— Джовине, что ко мне привел ты, не затем ли прислан Иваном ко мне, чтобы поберег его я у себя, как он бережет моих братьев?
— Нет, государь, — почтительно поклонясь Гирею, ответил Никитин, — смею остановить твое высокое внимание на этом юноше. Государь выбрал его, как своего самого присного, для посольства к тебе, а я только второй посол. Но речь вести мне велено как бывалому в твоей державе и известному тебе. Это — князь Василий Данилович Холмский, сын могучего полководца государя Ивана Васильевича и доброй его сродницы, воспитательницы птенцов государского гнезда его.
Гирей благосклонно взглянул на Холмского. Вася поклонился ниже пояса.
— Добро, добро!.. Пусть учится посольскому делу. Прок будет. Роза родится из терния… Подойди, друг!

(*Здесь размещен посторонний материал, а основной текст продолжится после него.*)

- [NOG protein co-treated with trichostatin A co-treated with dorsomorphin co-treated with 4-(5-benzo(1,3)dioxol-5-yl-4-pyridin-2-yl-1H-imidazol-2-yl)benzamide] results in decreased expression of TFDP2 mRNA (PMID 27188386)
- [NOG protein co-treated with trichostatin A co-treated with dorsomorphin co-treated with 4-(5-benzo(1,3)dioxol-5-yl-4-pyridin-2-yl-1H-imidazol-2-yl)benzamide] results in decreased expression of TGIF1 mRNA (PMID 27188386)
- [NOG protein co-treated with trichostatin A co-treated with dorsomorphin co-treated with 4-(5-benzo(1,3)dioxol-5-yl-4-pyridin-2-yl-1H-imidazol-2-yl)benzamide] results in decreased expression of THAP1 mRNA (PMID 27188386)
- [NOG protein co-treated with trichostatin A co-treated with dorsomorphin co-treated with 4-(5-benzo(1,3)dioxol-5-yl-4-pyridin-2-yl-1H-imidazol-2-yl)benzamide] results in decreased expression of THAP2 mRNA (PMID 27188386)
- [NOG protein co-treated with trichostatin A co-treated with dorsomorphin co-treated with 4-(5-benzo(1,3)dioxol-5-yl-4-pyridin-2-yl-1H-imidazol-2-yl)benzamide] results in decreased expression of THAP9 mRNA (PMID 27188386)
- [NOG protein co-treated with trichostatin A co-treated with dorsomorphin co-treated with 4-(5-benzo(1,3)dioxol-5-yl-4-pyridin-2-yl-1H-imidazol-2-yl)benzamide] results in decreased expression of THNSL1 mRNA (PMID 27188386)
- [NOG protein co-treated with trichostatin A co-treated with dorsomorphin co-treated with 4-(5-benzo(1,3)dioxol-5-yl-4-pyridin-2-yl-1H-imidazol-2-yl)benzamide] results in decreased expression of THYN1 mRNA (PMID 27188386)
- [NOG protein co-treated with trichostatin A co-treated with dorsomorphin co-treated with 4-(5-benzo(1,3)dioxol-5-yl-4-pyridin-2-yl-1H-imidazol-2-yl)benzamide] results in decreased expression of TIA1 mRNA (PMID 27188386)
- [NOG protein co-treated with trichostatin A co-treated with dorsomorphin co-treated with 4-(5-benzo(1,3)dioxol-5-yl-4-pyridin-2-yl-1H-imidazol-2-yl)benzamide] results in decreased expression of TIGD1 mRNA (PMID 27188386)
- [NOG protein co-treated with trichostatin A co-treated with dorsomorphin co-treated with 4-(5-benzo(1,3)dioxol-5-yl-4-pyridin-2-yl-1H-imidazol-2-yl)benzamide] results in decreased expression of TIGD2 mRNA (PMID 27188386)
- [NOG protein co-treated with trichostatin A co-treated with dorsomorphin co-treated with 4-(5-benzo(1,3)dioxol-5-yl-4-pyridin-2-yl-1H-imidazol-2-yl)benzamide] results in decreased expression of TIMP3 mRNA (PMID 27188386)
- [NOG protein co-treated with trichostatin A co-treated with dorsomorphin co-treated with 4-(5-benzo(1,3)dioxol-5-yl-4-pyridin-2-yl-1H-imidazol-2-yl)benzamide] results in decreased expression of TJP3 mRNA (PMID 27188386)
- [NOG protein co-treated with trichostatin A co-treated with dorsomorphin co-treated with 4-(5-benzo(1,3)dioxol-5-yl-4-pyridin-2-yl-1H-imidazol-2-yl)benzamide] results in decreased expression of TK2 mRNA (PMID 27188386)
- [NOG protein co-treated with trichostatin A co-treated with dorsomorphin co-treated with 4-(5-benzo(1,3)dioxol-5-yl-4-pyridin-2-yl-1H-imidazol-2-yl)benzamide] results in decreased expression of TLE4 mRNA (PMID 27188386)
- [NOG protein co-treated with trichostatin A co-treated with dorsomorphin co-treated with 4-(5-benzo(1,3)dioxol-5-yl-4-pyridin-2-yl-1H-imidazol-2-yl)benzamide] results in decreased expression of TLK1 mRNA (PMID 27188386)
- [NOG protein co-treated with trichostatin A co-treated with dorsomorphin co-treated with 4-(5-benzo(1,3)dioxol-5-yl-4-pyridin-2-yl-1H-imidazol-2-yl)benzamide] results in decreased expression of TLK2 mRNA (PMID 27188386)
- [NOG protein co-treated with trichostatin A co-treated with dorsomorphin co-treated with 4-(5-benzo(1,3)dioxol-5-yl-4-pyridin-2-yl-1H-imidazol-2-yl)benzamide] results in decreased expression of TMEM158 mRNA (PMID 27188386)
- [NOG protein co-treated with trichostatin A co-treated with dorsomorphin co-treated with 4-(5-benzo(1,3)dioxol-5-yl-4-pyridin-2-yl-1H-imidazol-2-yl)benzamide] results in decreased expression of TMEM170B mRNA (PMID 27188386)
- [NOG protein co-treated with trichostatin A co-treated with dorsomorphin co-treated with 4-(5-benzo(1,3)dioxol-5-yl-4-pyridin-2-yl-1H-imidazol-2-yl)benzamide] results in decreased expression of TMEM178A mRNA (PMID 27188386)
- [NOG protein co-treated with trichostatin A co-treated with dorsomorphin co-treated with 4-(5-benzo(1,3)dioxol-5-yl-4-pyridin-2-yl-1H-imidazol-2-yl)benzamide] results in decreased expression of TMEM209 mRNA (PMID 27188386)
- [NOG protein co-treated with trichostatin A co-treated with dorsomorphin co-treated with 4-(5-benzo(1,3)dioxol-5-yl-4-pyridin-2-yl-1H-imidazol-2-yl)benzamide] results in decreased expression of TMEM237 mRNA (PMID 27188386)
- [NOG protein co-treated with trichostatin A co-treated with dorsomorphin co-treated with 4-(5-benzo(1,3)dioxol-5-yl-4-pyridin-2-yl-1H-imidazol-2-yl)benzamide] results in decreased expression of TMEM255A mRNA (PMID 27188386)
- [NOG protein co-treated with trichostatin A co-treated with dorsomorphin co-treated with 4-(5-benzo(1,3)dioxol-5-yl-4-pyridin-2-yl-1H-imidazol-2-yl)benzamide] results in decreased expression of TMEM35A mRNA (PMID 27188386)
- [NOG protein co-treated with trichostatin A co-treated with dorsomorphin co-treated with 4-(5-benzo(1,3)dioxol-5-yl-4-pyridin-2-yl-1H-imidazol-2-yl)benzamide] results in decreased expression of TMEM47 mRNA (PMID 27188386)
- [NOG protein co-treated with trichostatin A co-treated with dorsomorphin co-treated with 4-(5-benzo(1,3)dioxol-5-yl-4-pyridin-2-yl-1H-imidazol-2-yl)benzamide] results in decreased expression of TMEM74 mRNA (PMID 27188386)
- [NOG protein co-treated with trichostatin A co-treated with dorsomorphin co-treated with 4-(5-benzo(1,3)dioxol-5-yl-4-pyridin-2-yl-1H-imidazol-2-yl)benzamide] results in decreased expression of TMEM88 mRNA (PMID 27188386)
- [NOG protein co-treated with trichostatin A co-treated with dorsomorphin co-treated with 4-(5-benzo(1,3)dioxol-5-yl-4-pyridin-2-yl-1H-imidazol-2-yl)benzamide] results in decreased expression of TMEM98 mRNA (PMID 27188386)
- [NOG protein co-treated with trichostatin A co-treated with dorsomorphin co-treated with 4-(5-benzo(1,3)dioxol-5-yl-4-pyridin-2-yl-1H-imidazol-2-yl)benzamide] results in decreased expression of TMPO-AS1 mRNA (PMID 27188386)
- [NOG protein co-treated with trichostatin A co-treated with dorsomorphin co-treated with 4-(5-benzo(1,3)dioxol-5-yl-4-pyridin-2-yl-1H-imidazol-2-yl)benzamide] results in decreased expression of TMPO mRNA (PMID 27188386)
- [NOG protein co-treated with trichostatin A co-treated with dorsomorphin co-treated with 4-(5-benzo(1,3)dioxol-5-yl-4-pyridin-2-yl-1H-imidazol-2-yl)benzamide] results in decreased expression of TMSB15A mRNA (PMID 27188386)
- [NOG protein co-treated with trichostatin A co-treated with dorsomorphin co-treated with 4-(5-benzo(1,3)dioxol-5-yl-4-pyridin-2-yl-1H-imidazol-2-yl)benzamide] results in decreased expression of TMTC1 mRNA (PMID 27188386)
- [NOG protein co-treated with trichostatin A co-treated with dorsomorphin co-treated with 4-(5-benzo(1,3)dioxol-5-yl-4-pyridin-2-yl-1H-imidazol-2-yl)benzamide] results in decreased expression of TMTC2 mRNA (PMID 27188386)
- [NOG protein co-treated with trichostatin A co-treated with dorsomorphin co-treated with 4-(5-benzo(1,3)dioxol-5-yl-4-pyridin-2-yl-1H-imidazol-2-yl)benzamide] results in decreased expression of TMTC4 mRNA (PMID 27188386)
- [NOG protein co-treated with trichostatin A co-treated with dorsomorphin co-treated with 4-(5-benzo(1,3)dioxol-5-yl-4-pyridin-2-yl-1H-imidazol-2-yl)benzamide] results in decreased expression of TNNI3 mRNA (PMID 27188386)
- [NOG protein co-treated with trichostatin A co-treated with dorsomorphin co-treated with 4-(5-benzo(1,3)dioxol-5-yl-4-pyridin-2-yl-1H-imidazol-2-yl)benzamide] results in decreased expression of TNRC6C mRNA (PMID 27188386)
- [NOG protein co-treated with trichostatin A co-treated with dorsomorphin co-treated with 4-(5-benzo(1,3)dioxol-5-yl-4-pyridin-2-yl-1H-imidazol-2-yl)benzamide] results in decreased expression of TOP1 mRNA (PMID 27188386)
- [NOG protein co-treated with trichostatin A co-treated with dorsomorphin co-treated with 4-(5-benzo(1,3)dioxol-5-yl-4-pyridin-2-yl-1H-imidazol-2-yl)benzamide] results in decreased expression of TOX3 mRNA (PMID 27188386)
- [NOG protein co-treated with trichostatin A co-treated with dorsomorphin co-treated with 4-(5-benzo(1,3)dioxol-5-yl-4-pyridin-2-yl-1H-imidazol-2-yl)benzamide] results in decreased expression of TP53TG1 mRNA (PMID 27188386)
- [NOG protein co-treated with trichostatin A co-treated with dorsomorphin co-treated with 4-(5-benzo(1,3)dioxol-5-yl-4-pyridin-2-yl-1H-imidazol-2-yl)benzamide] results in decreased expression of TPBG mRNA (PMID 27188386)
- [NOG protein co-treated with trichostatin A co-treated with dorsomorphin co-treated with 4-(5-benzo(1,3)dioxol-5-yl-4-pyridin-2-yl-1H-imidazol-2-yl)benzamide] results in decreased expression of TPD52 mRNA (PMID 27188386)
- [NOG protein co-treated with trichostatin A co-treated with dorsomorphin co-treated with 4-(5-benzo(1,3)dioxol-5-yl-4-pyridin-2-yl-1H-imidazol-2-yl)benzamide] results in decreased expression of TPM1 mRNA (PMID 27188386)
- [NOG protein co-treated with trichostatin A co-treated with dorsomorphin co-treated with 4-(5-benzo(1,3)dioxol-5-yl-4-pyridin-2-yl-1H-imidazol-2-yl)benzamide] results in decreased expression of TPM4 mRNA (PMID 27188386)
- [NOG protein co-treated with trichostatin A co-treated with dorsomorphin co-treated with 4-(5-benzo(1,3)dioxol-5-yl-4-pyridin-2-yl-1H-imidazol-2-yl)benzamide] results in decreased expression of TPR mRNA (PMID 27188386)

Никитин перевел Васе слова ханские, и юноша, приблизившись, встал на колено. Гирей положил ему на плечи обе руки свои и велел подать парчовый халат — в подарок. Раздавая дары, Гирей шутливо повторил пословицу: «Видя тебя с пустыми руками, слуга говорит: спит эфенди! А дашь, так скажет: эфенди, удостой войти!» — намекая на малость привезенных из Москвы ему подарков.
— У вас есть также пословица, государь, — отшучивался Никитин. — «Голого не оберут и тысячи конных», а дороги к твоему благополучию не из безопасных. И дружба истинная, прибежище мира, выказывается на помощи в нужде. Дары — вежливость!
— Сказал, что умника прислал ко мне Иван-брат, — весело отозвался Гирей на эти слова разумного старца. Бархатная шуба и павлинье опахало вручено было тут же Никитину, который, откланиваясь и благодаря за ласку, просил Гирея позволить предстать к Нур-Салтан-царице, как повелевал государь Иван Васильевич. Менгли-Гирей соизволил. Встал и велел проводить в гарем послов московских, сам за ними туда последовав, медленно двигаясь на больных ногах своих.
Переход был недалек. Спустились за цветником в коридорчик, и через несколько шагов чауш исчез куда-то, а невидимая рука отворила узенькую дверь, сквозь которую блеснуло солнце.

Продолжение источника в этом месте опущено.